Dataset excerpts:
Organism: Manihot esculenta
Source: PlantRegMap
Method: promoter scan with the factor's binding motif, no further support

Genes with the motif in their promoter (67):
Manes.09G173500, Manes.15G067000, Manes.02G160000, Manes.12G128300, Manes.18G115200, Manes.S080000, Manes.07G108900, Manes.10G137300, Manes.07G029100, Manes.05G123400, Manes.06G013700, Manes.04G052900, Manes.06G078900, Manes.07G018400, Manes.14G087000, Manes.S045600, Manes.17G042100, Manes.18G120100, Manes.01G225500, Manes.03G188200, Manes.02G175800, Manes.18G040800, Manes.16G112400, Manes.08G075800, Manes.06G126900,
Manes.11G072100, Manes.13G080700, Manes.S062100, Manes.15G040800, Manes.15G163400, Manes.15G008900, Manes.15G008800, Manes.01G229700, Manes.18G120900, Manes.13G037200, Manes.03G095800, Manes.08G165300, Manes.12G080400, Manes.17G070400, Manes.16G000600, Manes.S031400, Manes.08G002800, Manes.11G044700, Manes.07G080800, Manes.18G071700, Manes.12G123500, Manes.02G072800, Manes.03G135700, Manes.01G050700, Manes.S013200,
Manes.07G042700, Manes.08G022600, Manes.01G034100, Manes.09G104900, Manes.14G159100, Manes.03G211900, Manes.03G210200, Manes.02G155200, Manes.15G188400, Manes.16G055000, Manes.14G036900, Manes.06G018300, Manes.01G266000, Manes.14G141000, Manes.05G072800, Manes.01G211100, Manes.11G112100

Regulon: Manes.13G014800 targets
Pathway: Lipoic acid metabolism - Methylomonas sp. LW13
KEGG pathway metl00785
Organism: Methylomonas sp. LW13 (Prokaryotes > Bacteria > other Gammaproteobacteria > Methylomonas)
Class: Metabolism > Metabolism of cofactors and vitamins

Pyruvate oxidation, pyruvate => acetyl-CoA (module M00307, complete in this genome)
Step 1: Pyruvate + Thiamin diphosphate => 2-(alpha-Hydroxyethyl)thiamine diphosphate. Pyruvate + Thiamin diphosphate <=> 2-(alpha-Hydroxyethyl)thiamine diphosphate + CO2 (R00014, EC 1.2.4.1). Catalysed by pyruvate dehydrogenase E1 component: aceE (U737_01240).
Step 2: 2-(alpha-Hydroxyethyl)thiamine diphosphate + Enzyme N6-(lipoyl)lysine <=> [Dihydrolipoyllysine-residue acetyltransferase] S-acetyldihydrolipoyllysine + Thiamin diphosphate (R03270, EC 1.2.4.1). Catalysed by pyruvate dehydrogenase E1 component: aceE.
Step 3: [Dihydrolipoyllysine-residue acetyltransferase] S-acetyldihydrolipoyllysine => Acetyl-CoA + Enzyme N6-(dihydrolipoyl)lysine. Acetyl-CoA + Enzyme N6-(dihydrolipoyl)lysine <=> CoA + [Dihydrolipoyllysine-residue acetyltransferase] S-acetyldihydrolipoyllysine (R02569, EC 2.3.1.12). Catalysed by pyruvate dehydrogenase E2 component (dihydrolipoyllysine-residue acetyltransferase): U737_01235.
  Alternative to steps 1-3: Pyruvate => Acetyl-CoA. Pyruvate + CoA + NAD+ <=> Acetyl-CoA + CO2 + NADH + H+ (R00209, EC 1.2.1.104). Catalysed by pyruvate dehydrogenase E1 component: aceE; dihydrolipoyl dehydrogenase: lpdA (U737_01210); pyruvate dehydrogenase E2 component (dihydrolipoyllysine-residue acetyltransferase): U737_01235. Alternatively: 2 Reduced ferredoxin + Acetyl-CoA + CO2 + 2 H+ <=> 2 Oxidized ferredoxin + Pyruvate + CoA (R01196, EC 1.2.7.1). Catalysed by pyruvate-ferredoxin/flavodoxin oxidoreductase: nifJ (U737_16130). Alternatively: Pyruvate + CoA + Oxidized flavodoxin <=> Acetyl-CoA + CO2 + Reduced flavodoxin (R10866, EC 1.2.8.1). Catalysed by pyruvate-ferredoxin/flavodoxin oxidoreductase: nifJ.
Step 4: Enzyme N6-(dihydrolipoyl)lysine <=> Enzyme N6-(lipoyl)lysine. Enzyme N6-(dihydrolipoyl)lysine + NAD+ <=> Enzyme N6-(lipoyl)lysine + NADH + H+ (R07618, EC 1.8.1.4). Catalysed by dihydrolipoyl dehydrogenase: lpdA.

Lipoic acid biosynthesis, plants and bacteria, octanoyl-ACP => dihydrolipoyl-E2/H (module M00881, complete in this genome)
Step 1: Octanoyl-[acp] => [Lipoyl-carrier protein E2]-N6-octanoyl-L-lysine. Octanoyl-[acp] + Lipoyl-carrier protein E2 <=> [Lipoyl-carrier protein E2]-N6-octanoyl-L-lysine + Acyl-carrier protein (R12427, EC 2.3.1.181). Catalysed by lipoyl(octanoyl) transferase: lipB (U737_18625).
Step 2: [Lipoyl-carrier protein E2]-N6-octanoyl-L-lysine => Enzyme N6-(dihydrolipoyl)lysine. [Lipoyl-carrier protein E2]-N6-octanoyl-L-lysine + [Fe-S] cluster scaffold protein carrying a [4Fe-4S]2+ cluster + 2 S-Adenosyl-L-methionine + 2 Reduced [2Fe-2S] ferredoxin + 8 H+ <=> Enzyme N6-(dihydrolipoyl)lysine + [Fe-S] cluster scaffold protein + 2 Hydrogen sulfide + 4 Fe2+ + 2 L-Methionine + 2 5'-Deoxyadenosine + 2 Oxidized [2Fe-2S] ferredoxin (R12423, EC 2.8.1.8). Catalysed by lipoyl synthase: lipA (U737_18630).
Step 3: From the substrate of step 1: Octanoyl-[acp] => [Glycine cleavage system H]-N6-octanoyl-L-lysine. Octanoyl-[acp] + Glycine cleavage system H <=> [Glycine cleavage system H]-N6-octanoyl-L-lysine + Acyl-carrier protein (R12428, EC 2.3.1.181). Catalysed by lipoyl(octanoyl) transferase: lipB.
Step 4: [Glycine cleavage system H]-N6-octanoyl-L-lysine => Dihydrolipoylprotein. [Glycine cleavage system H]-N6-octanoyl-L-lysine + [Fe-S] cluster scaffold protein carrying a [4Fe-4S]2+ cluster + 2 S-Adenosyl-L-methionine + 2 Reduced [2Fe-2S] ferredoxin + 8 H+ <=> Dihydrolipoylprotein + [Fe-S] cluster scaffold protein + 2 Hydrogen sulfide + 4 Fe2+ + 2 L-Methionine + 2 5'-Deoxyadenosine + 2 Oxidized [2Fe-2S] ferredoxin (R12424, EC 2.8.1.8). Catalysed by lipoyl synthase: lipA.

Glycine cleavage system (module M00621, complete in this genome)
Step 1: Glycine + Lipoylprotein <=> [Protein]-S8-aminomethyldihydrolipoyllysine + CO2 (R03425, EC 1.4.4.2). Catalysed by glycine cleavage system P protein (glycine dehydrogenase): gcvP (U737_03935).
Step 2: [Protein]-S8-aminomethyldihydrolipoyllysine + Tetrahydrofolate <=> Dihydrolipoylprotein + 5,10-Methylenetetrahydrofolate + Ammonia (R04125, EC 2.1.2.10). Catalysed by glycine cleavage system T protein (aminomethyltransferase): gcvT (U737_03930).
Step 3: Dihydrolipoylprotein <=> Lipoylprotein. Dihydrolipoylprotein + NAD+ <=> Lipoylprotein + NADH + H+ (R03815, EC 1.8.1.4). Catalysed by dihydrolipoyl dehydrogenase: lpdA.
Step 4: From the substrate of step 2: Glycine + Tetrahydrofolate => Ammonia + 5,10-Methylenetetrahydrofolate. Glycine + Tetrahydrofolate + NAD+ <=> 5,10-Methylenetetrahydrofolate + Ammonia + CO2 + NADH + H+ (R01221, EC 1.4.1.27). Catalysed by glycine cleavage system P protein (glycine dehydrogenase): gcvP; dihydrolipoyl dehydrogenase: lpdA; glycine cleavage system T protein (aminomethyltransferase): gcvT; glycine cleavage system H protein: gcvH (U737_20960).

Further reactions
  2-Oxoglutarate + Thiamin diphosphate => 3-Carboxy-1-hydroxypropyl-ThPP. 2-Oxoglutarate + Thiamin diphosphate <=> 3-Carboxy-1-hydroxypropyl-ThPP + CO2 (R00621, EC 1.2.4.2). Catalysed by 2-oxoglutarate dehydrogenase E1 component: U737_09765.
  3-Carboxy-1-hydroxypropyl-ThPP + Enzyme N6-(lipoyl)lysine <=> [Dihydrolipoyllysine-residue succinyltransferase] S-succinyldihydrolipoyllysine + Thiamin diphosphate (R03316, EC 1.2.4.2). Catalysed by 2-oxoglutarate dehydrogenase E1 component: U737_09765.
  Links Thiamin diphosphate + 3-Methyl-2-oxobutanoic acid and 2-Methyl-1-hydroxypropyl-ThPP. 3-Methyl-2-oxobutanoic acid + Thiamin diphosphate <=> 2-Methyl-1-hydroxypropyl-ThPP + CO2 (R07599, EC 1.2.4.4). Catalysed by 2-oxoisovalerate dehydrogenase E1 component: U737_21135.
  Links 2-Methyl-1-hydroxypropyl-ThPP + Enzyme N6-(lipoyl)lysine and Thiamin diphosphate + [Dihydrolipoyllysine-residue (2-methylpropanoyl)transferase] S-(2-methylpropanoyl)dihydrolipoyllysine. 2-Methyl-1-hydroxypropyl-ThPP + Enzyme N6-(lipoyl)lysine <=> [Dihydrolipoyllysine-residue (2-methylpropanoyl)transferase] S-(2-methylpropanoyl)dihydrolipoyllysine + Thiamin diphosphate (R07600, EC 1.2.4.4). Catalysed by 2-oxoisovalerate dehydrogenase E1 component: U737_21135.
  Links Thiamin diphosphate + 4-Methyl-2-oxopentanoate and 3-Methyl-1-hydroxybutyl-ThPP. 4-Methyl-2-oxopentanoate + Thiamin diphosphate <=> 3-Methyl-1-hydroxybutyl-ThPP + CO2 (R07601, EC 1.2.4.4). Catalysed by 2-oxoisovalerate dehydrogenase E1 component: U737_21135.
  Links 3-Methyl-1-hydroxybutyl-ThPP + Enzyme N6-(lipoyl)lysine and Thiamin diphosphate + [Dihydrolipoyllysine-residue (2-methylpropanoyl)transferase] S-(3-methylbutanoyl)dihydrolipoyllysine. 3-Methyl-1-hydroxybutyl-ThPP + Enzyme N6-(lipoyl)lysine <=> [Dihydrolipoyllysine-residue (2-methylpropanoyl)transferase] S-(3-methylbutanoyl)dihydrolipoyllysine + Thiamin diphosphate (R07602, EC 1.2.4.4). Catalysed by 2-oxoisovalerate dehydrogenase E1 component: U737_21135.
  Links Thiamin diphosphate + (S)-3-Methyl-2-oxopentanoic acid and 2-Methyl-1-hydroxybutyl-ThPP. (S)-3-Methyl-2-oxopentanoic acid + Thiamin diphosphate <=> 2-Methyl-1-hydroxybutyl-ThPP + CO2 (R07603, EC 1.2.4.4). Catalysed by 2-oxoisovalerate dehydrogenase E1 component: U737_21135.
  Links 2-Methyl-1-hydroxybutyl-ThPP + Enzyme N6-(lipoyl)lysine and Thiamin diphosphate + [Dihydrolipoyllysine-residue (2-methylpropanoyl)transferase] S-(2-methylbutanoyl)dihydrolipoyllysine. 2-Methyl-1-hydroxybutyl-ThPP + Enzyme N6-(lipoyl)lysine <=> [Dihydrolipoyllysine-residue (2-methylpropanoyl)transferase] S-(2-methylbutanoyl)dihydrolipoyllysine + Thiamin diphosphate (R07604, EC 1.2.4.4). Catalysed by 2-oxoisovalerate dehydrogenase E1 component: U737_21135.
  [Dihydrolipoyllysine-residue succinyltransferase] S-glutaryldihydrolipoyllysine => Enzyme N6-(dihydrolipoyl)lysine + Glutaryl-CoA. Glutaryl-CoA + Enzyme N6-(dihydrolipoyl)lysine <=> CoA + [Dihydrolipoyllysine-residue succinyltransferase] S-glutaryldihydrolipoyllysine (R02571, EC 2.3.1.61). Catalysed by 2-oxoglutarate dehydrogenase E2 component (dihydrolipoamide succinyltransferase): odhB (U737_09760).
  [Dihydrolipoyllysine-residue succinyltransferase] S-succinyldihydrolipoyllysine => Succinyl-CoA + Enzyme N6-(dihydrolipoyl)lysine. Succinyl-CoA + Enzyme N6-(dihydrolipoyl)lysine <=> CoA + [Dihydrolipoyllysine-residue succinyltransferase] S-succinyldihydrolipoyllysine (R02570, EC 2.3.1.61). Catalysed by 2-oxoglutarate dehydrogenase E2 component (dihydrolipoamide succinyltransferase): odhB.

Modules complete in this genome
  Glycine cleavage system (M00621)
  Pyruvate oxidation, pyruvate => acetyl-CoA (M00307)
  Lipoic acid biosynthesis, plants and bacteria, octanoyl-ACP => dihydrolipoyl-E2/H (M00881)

Work to be completed:
Read the listing line by line, and copy each line in which the word "aminomethyldihydrolipoyllysine" is found.

Solution to this problem:
Step 1: Glycine + Lipoylprotein <=> [Protein]-S8-aminomethyldihydrolipoyllysine + CO2 (R03425, EC 1.4.4.2). Catalysed by glycine cleavage system P protein (glycine dehydrogenase): gcvP (U737_03935).
Step 2: [Protein]-S8-aminomethyldihydrolipoyllysine + Tetrahydrofolate <=> Dihydrolipoylprotein + 5,10-Methylenetetrahydrofolate + Ammonia (R04125, EC 2.1.2.10). Catalysed by glycine cleavage system T protein (aminomethyltransferase): gcvT (U737_03930).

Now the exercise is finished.